Experts have highlighted that ethics and integrity are crucial to the success of Public-Private Partnerships (PPPs), emphasizing that financial models alone cannot guarantee project effectiveness. Without transparency and adherence to procurement best practices, PPPs risk becoming liabilities rather than instruments for innovation and value creation.
This was a key theme at the 2025 National Mandatory Continuous Professional Development (MCPD) seminar of the Nigerian Institution of Estate Surveyors and Valuers (NIESV) held in Lagos. The seminar, themed “Infrastructure Concession Regulatory Commission (ICRC) Act: A Strategic Overview of the New Public-Private Partnership Framework and Role of Estate Surveyors and Valuers in National Infrastructure Transformation,” provided a platform for professionals to showcase their expertise.
Dr. Samson Agbator, a speaker at the event, noted that Nigeria is entering an era where infrastructure will dominate national development. He emphasized the pivotal role of estate surveyors and valuers in ensuring that PPPs deliver major capital investments, adhere to valuation standards, and attract investor confidence through thorough feasibility studies.
“The ICRC Act of 2005 marked a bold step in Nigeria’s infrastructure journey. Opportunities before estate surveyors and valuers are unprecedented. This is our moment to rise, innovate, and redefine our relevance,” Dr. Agbator said.
He encouraged professionals to strengthen technical skills, deepen financial literacy, and adopt multidisciplinary approaches. He highlighted upcoming infrastructure opportunities, including the Senate-approved $22 billion in external loans, the government’s target to raise infrastructure stock to 70% of GDP by 2043, and a projected national population of 400 million by 2050.

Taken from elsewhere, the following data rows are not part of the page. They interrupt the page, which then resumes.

GRMZM2G381470 GRMZM2G381473 GRMZM2G381576 GRMZM2G381649 GRMZM2G381739 GRMZM2G382009 GRMZM2G382038 GRMZM2G382052 GRMZM2G382171 GRMZM2G382273 GRMZM2G382323 GRMZM2G382356 GRMZM2G382393 GRMZM2G382427 GRMZM2G382794 GRMZM2G383088 GRMZM2G383168 GRMZM2G383472 GRMZM2G383555 GRMZM2G383594 GRMZM2G383819 GRMZM2G384250 GRMZM2G384439 GRMZM2G384913 GRMZM2G385413
GRMZM2G385428 GRMZM2G385619 GRMZM2G386170 GRMZM2G386229 GRMZM2G386317 GRMZM2G386440 GRMZM2G386584 GRMZM2G386590 GRMZM2G386674 GRMZM2G386802 GRMZM2G386856 GRMZM2G386987 GRMZM2G387087 GRMZM2G387123 GRMZM2G387227 GRMZM2G387760 GRMZM2G387828 GRMZM2G387890 GRMZM2G387935 GRMZM2G388051 GRMZM2G388587 GRMZM2G388778 GRMZM2G388892 GRMZM2G388915 GRMZM2G389118
GRMZM2G389233 GRMZM2G389299 GRMZM2G389362 GRMZM2G389510 GRMZM2G389582 GRMZM2G389645 GRMZM2G389880 GRMZM2G390099 GRMZM2G390150 GRMZM2G390364 GRMZM2G390400 GRMZM2G390475 GRMZM2G390849 GRMZM2G391000 GRMZM2G391042 GRMZM2G391164 GRMZM2G391288 GRMZM2G391312 GRMZM2G391487 GRMZM2G391696 GRMZM2G391741 GRMZM2G392040 GRMZM2G392176 GRMZM2G392513 GRMZM2G392554
GRMZM2G392798 GRMZM2G392932 GRMZM2G393014 GRMZM2G393039 GRMZM2G393762 GRMZM2G393935 GRMZM2G394007 GRMZM2G394027 GRMZM2G394123 GRMZM2G394237 GRMZM2G394321 GRMZM2G394403 GRMZM2G394722 GRMZM2G395094 GRMZM2G395121 GRMZM2G395549 GRMZM2G395850 GRMZM2G395950 GRMZM2G396076 GRMZM2G396402 GRMZM2G396632 GRMZM2G396835 GRMZM2G396846 GRMZM2G397247 GRMZM2G397260
GRMZM2G397540 GRMZM2G397616 GRMZM2G397661 GRMZM2G397754 GRMZM2G397948 GRMZM2G398135 GRMZM2G398275 GRMZM2G398341 GRMZM2G398364 GRMZM2G398527 GRMZM2G398559 GRMZM2G398755 GRMZM2G399067 GRMZM2G399136 GRMZM2G399311 GRMZM2G399362 GRMZM2G399396 GRMZM2G399598 GRMZM2G399778 GRMZM2G399961 GRMZM2G400135 GRMZM2G400169 GRMZM2G400223 GRMZM2G400238 GRMZM2G400559
GRMZM2G400821 GRMZM2G400938 GRMZM2G401664 GRMZM2G401769 GRMZM2G402165 GRMZM2G402708 GRMZM2G402714 GRMZM2G402779 GRMZM2G402797 GRMZM2G403151 GRMZM2G403493 GRMZM2G403576 GRMZM2G403680 GRMZM2G404078 GRMZM2G404081 GRMZM2G404121 GRMZM2G404188 GRMZM2G404762 GRMZM2G404767 GRMZM2G404941 GRMZM2G404965 GRMZM2G405064 GRMZM2G405385 GRMZM2G405474 GRMZM2G405662
GRMZM2G405690 GRMZM2G405804 GRMZM2G406043 GRMZM2G406413 GRMZM2G406643 GRMZM2G406830 GRMZM2G407181 GRMZM2G407361 GRMZM2G407393 GRMZM2G407517 GRMZM2G407790 GRMZM2G407825 GRMZM2G407969 GRMZM2G408096 GRMZM2G408305 GRMZM2G408379 GRMZM2G408537 GRMZM2G408897 GRMZM2G408989 GRMZM2G409224 GRMZM2G409309 GRMZM2G409358 GRMZM2G409407 GRMZM2G409514 GRMZM2G409726
GRMZM2G409839 GRMZM2G409974 GRMZM2G410150 GRMZM2G410275 GRMZM2G410479 GRMZM2G410990 GRMZM2G411079 GRMZM2G411649 GRMZM2G412156 GRMZM2G412207 GRMZM2G412229 GRMZM2G412503 GRMZM2G412871 GRMZM2G412911 GRMZM2G412937 GRMZM2G413055 GRMZM2G413162 GRMZM2G413226 GRMZM2G413261 GRMZM2G413263 GRMZM2G413544 GRMZM2G413647 GRMZM2G413857 GRMZM2G413887 GRMZM2G413943
GRMZM2G413981 GRMZM2G414140 GRMZM2G414215 GRMZM2G414304 GRMZM2G414569 GRMZM2G414813 GRMZM2G414848 GRMZM2G414866 GRMZM2G414913 GRMZM2G415022 GRMZM2G415025 GRMZM2G415161 GRMZM2G415170 GRMZM2G415251 GRMZM2G415891 GRMZM2G415901 GRMZM2G416045 GRMZM2G416388 GRMZM2G416509 GRMZM2G416544 GRMZM2G416652 GRMZM2G416684 GRMZM2G416733 GRMZM2G417009 GRMZM2G417082
GRMZM2G417222 GRMZM2G417336 GRMZM2G417594 GRMZM2G417682 GRMZM2G417770 GRMZM2G417954 GRMZM2G418223 GRMZM2G418689 GRMZM2G418749 GRMZM2G418752 GRMZM2G418819 GRMZM2G418899 GRMZM2G418982 GRMZM2G419085 GRMZM2G419209 GRMZM2G419244 GRMZM2G419305 GRMZM2G419473 GRMZM2G419675 GRMZM2G419739 GRMZM2G419852 GRMZM2G419891 GRMZM2G420010 GRMZM2G420224 GRMZM2G420697
GRMZM2G420743 GRMZM2G420823 GRMZM2G420910 GRMZM2G421835 GRMZM2G422210 GRMZM2G422641 GRMZM2G422651 GRMZM2G422670 GRMZM2G422671 GRMZM2G423413 GRMZM2G423643 GRMZM2G423917 GRMZM2G423972 GRMZM2G424181 GRMZM2G424519 GRMZM2G424553 GRMZM2G424857 GRMZM2G424908 GRMZM2G424981 GRMZM2G425005 GRMZM2G425148 GRMZM2G425647 GRMZM2G425683 GRMZM2G425728 GRMZM2G425999
GRMZM2G426046 GRMZM2G426154 GRMZM2G426156 GRMZM2G426224 GRMZM2G426483 GRMZM2G426591 GRMZM2G426613 GRMZM2G427014 GRMZM2G427090 GRMZM2G427603 GRMZM2G427903 GRMZM2G428096 GRMZM2G428130 GRMZM2G428251 GRMZM2G428356 GRMZM2G428987 GRMZM2G429113 GRMZM2G429128 GRMZM2G429139 GRMZM2G429322 GRMZM2G429378 GRMZM2G429695 GRMZM2G429807 GRMZM2G429857 GRMZM2G430266
GRMZM2G430308 GRMZM2G430526 GRMZM2G430601 GRMZM2G430606 GRMZM2G430607 GRMZM2G430623 GRMZM2G430729 GRMZM2G430755 GRMZM2G430780 GRMZM2G430849 GRMZM2G431412 GRMZM2G431504 GRMZM2G431850 GRMZM2G432390 GRMZM2G432579 GRMZM2G432631 GRMZM2G432671 GRMZM2G432722 GRMZM2G432774 GRMZM2G433025 GRMZM2G433067 GRMZM2G433077 GRMZM2G433484 GRMZM2G433598 GRMZM2G433908
GRMZM2G434363 GRMZM2G434519 GRMZM2G434792 GRMZM2G434839 GRMZM2G435015 GRMZM2G435248 GRMZM2G435294 GRMZM2G435338 GRMZM2G435445 GRMZM2G435661 GRMZM2G435756 GRMZM2G435761 GRMZM2G435986 GRMZM2G436523 GRMZM2G436533 GRMZM2G436649 GRMZM2G436703 GRMZM2G436986 GRMZM2G437097 GRMZM2G437187 GRMZM2G437509 GRMZM2G438202 GRMZM2G438456 GRMZM2G438602 GRMZM2G438652
GRMZM2G438673 GRMZM2G438704 GRMZM2G438998 GRMZM2G439268 GRMZM2G439339 GRMZM2G439532 GRMZM2G439596 GRMZM2G439654 GRMZM2G439784 GRMZM2G439814 GRMZM2G439860 GRMZM2G439983 GRMZM2G440125 GRMZM2G440208 GRMZM2G440330 GRMZM2G440349 GRMZM2G440688 GRMZM2G440695 GRMZM2G440972 GRMZM2G441029 GRMZM2G441115 GRMZM2G441444 GRMZM2G441531 GRMZM2G441541 GRMZM2G441722
GRMZM2G441906 GRMZM2G442170 GRMZM2G442215 GRMZM2G442763 GRMZM2G443180 GRMZM2G443308 GRMZM2G443332 GRMZM2G443548 GRMZM2G443715 GRMZM2G443776 GRMZM2G444100 GRMZM2G444222 GRMZM2G444393 GRMZM2G444543 GRMZM2G444560 GRMZM2G444748 GRMZM2G444948 GRMZM2G445187 GRMZM2G445201 GRMZM2G445338 GRMZM2G445423 GRMZM2G445881 GRMZM2G445944 GRMZM2G446052 GRMZM2G446213
GRMZM2G446648 GRMZM2G446895 GRMZM2G446921 GRMZM2G447056 GRMZM2G447504 GRMZM2G447691 GRMZM2G447965 GRMZM2G447984 GRMZM2G448051 GRMZM2G448054 GRMZM2G448258 GRMZM2G448656 GRMZM2G449123 GRMZM2G449558 GRMZM2G449763 GRMZM2G449875 GRMZM2G450071 GRMZM2G450166 GRMZM2G450537 GRMZM2G450866 GRMZM2G450960 GRMZM2G451050 GRMZM2G451112 GRMZM2G451179 GRMZM2G451231
GRMZM2G451464 GRMZM2G451506 GRMZM2G451533 GRMZM2G451882 GRMZM2G452150 GRMZM2G452695 GRMZM2G452960 GRMZM2G453152 GRMZM2G453296 GRMZM2G453388 GRMZM2G453438 GRMZM2G453494 GRMZM2G453845 GRMZM2G453956 GRMZM2G453963 GRMZM2G453978 GRMZM2G454348 GRMZM2G454511 GRMZM2G454594 GRMZM2G454718 GRMZM2G454719 GRMZM2G454797 GRMZM2G454822 GRMZM2G454838 GRMZM2G455192
GRMZM2G455422 GRMZM2G455491 GRMZM2G456086 GRMZM2G456423 GRMZM2G456452 GRMZM2G456473 GRMZM2G456487 GRMZM2G457346 GRMZM2G457357 GRMZM2G457415 GRMZM2G457544 GRMZM2G457621 GRMZM2G457624 GRMZM2G457909 GRMZM2G457929 GRMZM2G458082 GRMZM2G458200 GRMZM2G458879 GRMZM2G459099 GRMZM2G459142 GRMZM2G459172 GRMZM2G459290 GRMZM2G459474 GRMZM2G459540 GRMZM2G459556
GRMZM2G459610 GRMZM2G459847 GRMZM2G460429 GRMZM2G460571 GRMZM2G460576 GRMZM2G460814 GRMZM2G460958 GRMZM2G461465 GRMZM2G461501 GRMZM2G461666 GRMZM2G461905 GRMZM2G461907 GRMZM2G462047 GRMZM2G462433 GRMZM2G463359 GRMZM2G463730 GRMZM2G463738 GRMZM2G463983 GRMZM2G463996 GRMZM2G464037 GRMZM2G464176 GRMZM2G464263 GRMZM2G464510 GRMZM2G464515 GRMZM2G464523
GRMZM2G464539 GRMZM2G464575 GRMZM2G464818 GRMZM2G464846 GRMZM2G464887 GRMZM2G464985 GRMZM2G465169 GRMZM2G465430 GRMZM2G465769 GRMZM2G465812 GRMZM2G465833 GRMZM2G466394 GRMZM2G466428 GRMZM2G466560 GRMZM2G466897 GRMZM2G466938 GRMZM2G466947 GRMZM2G467072 GRMZM2G467147 GRMZM2G467348 GRMZM2G467435 GRMZM2G467576 GRMZM2G467671 GRMZM2G468056 GRMZM2G468495
GRMZM2G468717 GRMZM2G468799 GRMZM2G469323 GRMZM2G469469 GRMZM2G469721 GRMZM2G469747 GRMZM2G469969 GRMZM2G470010 GRMZM2G470302 GRMZM2G470461 GRMZM2G470648 GRMZM2G470666 GRMZM2G470694 GRMZM2G470914 GRMZM2G470984 GRMZM2G471080 GRMZM2G471142 GRMZM2G471253 GRMZM2G471335 GRMZM2G471600 GRMZM2G472248 GRMZM2G472311 GRMZM2G472827 GRMZM2G473016 GRMZM2G473147
GRMZM2G473411 GRMZM2G473485 GRMZM2G474076 GRMZM2G474092 GRMZM2G474579 GRMZM2G474651 GRMZM2G474658 GRMZM2G474769 GRMZM2G474783 GRMZM2G475168 GRMZM2G475170 GRMZM2G475185 GRMZM2G475276 GRMZM2G475289 GRMZM2G475296 GRMZM2G475380 GRMZM2G475647 GRMZM2G475656 GRMZM2G475678 GRMZM2G475683 GRMZM2G475971 GRMZM2G475980 GRMZM2G475984 GRMZM2G476000 GRMZM2G476973
GRMZM2G477200 GRMZM2G477205 GRMZM2G477221 GRMZM2G477688 GRMZM2G477741 GRMZM2G477829 GRMZM2G477864 GRMZM2G477872 GRMZM2G478160 GRMZM2G478417 GRMZM2G478929 GRMZM2G478965 GRMZM2G479163 GRMZM2G479717 GRMZM2G479834 GRMZM2G480074 GRMZM2G480282 GRMZM2G480356 GRMZM2G480380 GRMZM2G480381 GRMZM2G480434 GRMZM2G480809 GRMZM2G481049 GRMZM2G481187 GRMZM2G481567
GRMZM2G481730 GRMZM2G481964 GRMZM2G482256 GRMZM2G482935 GRMZM2G484344 GRMZM2G486024 GRMZM2G487036 GRMZM2G487197 GRMZM2G488465 GRMZM2G488692 GRMZM2G493160 GRMZM2G495837 GRMZM2G496110 GRMZM2G496370 GRMZM2G497976 GRMZM2G497978 GRMZM2G498164 GRMZM2G500685 GRMZM2G501086 GRMZM2G503308 GRMZM2G506062 GRMZM2G509876 GRMZM2G512258 GRMZM2G513737 GRMZM2G515456
GRMZM2G517884 GRMZM2G518751 GRMZM2G519736 GRMZM2G520535 GRMZM2G521481 GRMZM2G521781 GRMZM2G523371 GRMZM2G525726 GRMZM2G525770 GRMZM2G526668 GRMZM2G528010 GRMZM2G531738 GRMZM2G533389 GRMZM2G533860 GRMZM2G535148 GRMZM2G536120 GRMZM2G537407 GRMZM2G540568 GRMZM2G542227 GRMZM2G542497 GRMZM2G544469 GRMZM2G544539 GRMZM2G546175 GRMZM2G546369 GRMZM2G551108
GRMZM2G552644 GRMZM2G552956 GRMZM2G553314 GRMZM2G554483 GRMZM2G559610 GRMZM2G565856 GRMZM2G566436 GRMZM2G570768 GRMZM2G571942 GRMZM2G573867 GRMZM2G574887 GRMZM2G580894 GRMZM2G581155 GRMZM2G582965 GRMZM2G583474 GRMZM2G583751 GRMZM2G583971 GRMZM2G589078 GRMZM2G589713 GRMZM2G590033 GRMZM2G590333 GRMZM2G591605 GRMZM2G700002 GRMZM2G700040 GRMZM2G700048
GRMZM2G700143 GRMZM2G700198 GRMZM2G700585 GRMZM2G700662 GRMZM2G700683 GRMZM2G700815 GRMZM2G700862 GRMZM2G700905 GRMZM2G700926 GRMZM2G700955 GRMZM2G700957 GRMZM2G700988 GRMZM2G700990 GRMZM2G701013 GRMZM2G701068 GRMZM2G701112 GRMZM2G701127 GRMZM2G701188 GRMZM2G701192 GRMZM2G701269 GRMZM2G701333 GRMZM2G701349 GRMZM2G701441 GRMZM2G701513 GRMZM2G701612
GRMZM2G701635 GRMZM2G701689 GRMZM2G701839 GRMZM2G701867 GRMZM2G701895 GRMZM2G701918 GRMZM2G701998 GRMZM2G702036 GRMZM2G702070 GRMZM2G702081 GRMZM2G702113 GRMZM2G702115 GRMZM2G702176 GRMZM2G702207 GRMZM2G702344 GRMZM2G702367 GRMZM2G702391 GRMZM2G702426 GRMZM2G702529 GRMZM2G702655 GRMZM2G702697 GRMZM2G702699 GRMZM2G702746 GRMZM2G702755 GRMZM2G702806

With Nigeria’s infrastructure deficit projected to reach $878 billion by 2040, experts urged estate surveyors and valuers to leverage the revised ICRC Act 2025, which allows federal ministries, departments, and agencies (MDAs) to partner with the private sector on viable infrastructure projects through competitive bidding. Key reforms include:
- Projects above N20 billion require Federal Executive Council (FEC) approval; projects below this may be approved by supervising ministries.
- Projects involving multiple MDAs automatically require FEC approval to accelerate delivery.
- The ICRC retains oversight of PPP agreements, issues guidelines, and ensures compliance.
NIESV President, Victor Alonge, stressed the vital role of estate surveyors in valuation for insurance, risk assessment, and professional integrity. Ayo Oladapo emphasized collaboration between federal and state governments, adoption of technology, international best practices, and specialised skills such as green building and mineral resource valuation.
The seminar concluded with Fatima Olowookure, Chairman of the National MCPD Committee, urging practitioners to embrace lifelong learning to stay competitive in a rapidly evolving professional landscape.